Wednesday, May 21, 2008

Change of Direction

The sun beat down, baking my skin as I trudged along the sidewalk. My throat was dry and sweat was running down the crease of my back. My shirt stuck to my stomach and my shoes roasted my toes.

With the faintest of breeze, I felt two tiny feet touch my blazing skin.

"Isn't it too hot to be flying?" I asked.

"Isn't it too hot to be walking?" The butterfly fluttered his wings. I basked in the tiny burst of wind.

"It is a time of discovery for you," the butterfly observed as we wondered through the cement desert. "It seems you've come to a cross roads of sorts."

"Kind of," I said, trying not to giggle as he crawled up my arm. "No one ever said I had to choose one option."

"But having all your cards on the table is overwhelming," the butterfly chided. "You have to make a move sometime."

"I like the idea of learning before I leap," I said, pushing my hair off my back so he could perch on my shoulder. "I'm not going to be arrogant and say I know everything. There's a lot more I can learn."

"Yes and no," the butterfly said. "Technique, yes. Talent, no. But always remember who it is you write for. Yourself. Don't change everything just to change the invisible voices you think are whispering."

"Very well put," I sighed. "There's just so many variables, you know? Self-publishing has a stigma, small presses have a stigma and you can't get into big houses without an agent and a prayer. Yet I honestly believe this will work out. I know it will, deep in my gut. I have so much I want to do, so much I want to create. Yet I'm standing here screaming to deaf ears."

"Everything has the risk of failure," the butterfly pointed out. "You define your own success. You've spent your life going your own way. Why would you choose to follow the herd now?"

"I just don't want to be shoved into a box with a label," I grumbled.

"People will label you, for that is the only way they can understand you," the butterfly said. "As long as you don't label yourself, your work will be the best it can be."

"I just wish I had a definite answer," I whined. "Something concrete."

"Have faith," the butterfly whispered, his wings brushing against my cheek. "And trust in your faith and love in your work. That is the only concrete you need. Everything else is luck."

With that, he flew away into the stale warm air. I squinted up at the sky, watching as he floated toward the white clouds.
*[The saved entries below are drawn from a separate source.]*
One subsystem of Path2Models BMID000000141002, a genome-scale metabolic model of Mycoplasma hyorhinis (strain HUB-1): 4 reactions and 6 genes.
The model assigns no subsystems; reactions are grouped by the KEGG pathway of their KEGG reaction. Arrows are two-way because the pipeline did not curate directions.

1. acyl-CoA:1-acyl-sn-glycerol-3-phosphate 2-O-acyltransferase, EC 2.3.1.51
   a 1,2-diacylglycerol-3-phosphate + CoA ⇌ 1-acyl-sn-glycerol 3-phosphate + acyl-CoA  (intracellular)
   Genes: MHR_0416 or MetaCyc_GHIP_424_MONOMER

2. acyl-CoA:sn-glycerol-3-phosphate 1-O-acyltransferase, EC 2.3.1.15
   CoA + 1-acyl-sn-glycerol 3-phosphate ⇌ acyl-CoA + sn-glycerol 3-phosphate(2-)  (intracellular)
   Genes: MHR_0429 or MHR_0496 or MetaCyc_GHIP_445_MONOMER

3. triacylglycerol acylhydrolase, EC 3.1.1.3, 3.1.1.34, 3.1.1.79
   H2O + a triacylglycerol ⇌ H(+) + 1,2-diacyl-sn-glycerol + fatty acid anion  (intracellular)
   Genes: MetaCyc_GHIP_99_MONOMER

4. 1-acylglycerol acylhydrolase, EC 3.1.1.23, 3.1.1.79
   H2O + a monoacylglycerol ⇌ H(+) + fatty acid anion + alditol  (intracellular)

Subsystem: Glycerolipid metabolism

I didn't need to ask when he would return. For I had faith.

3 comments:

Marie said...

I love your butterfly tales Duckie. I think that fear of failure is the one factor that prevents most of us from realizing our full potential. We have to have faith in ourselves, for if we can't have faith in ourselves how ever can we expect anyone else to? I know you will be a success in the world's eyes one day, but for now, just know that you are a success in my eyes. Your words always bring me joy. I truly believe it's only a matter of time . . . truly.

Mama K said...

Ditto on what Marie said. It's scary to take a leap of faith. Frank was never scared...me, I'm more the cautious type but have great admiration for those that "just jump".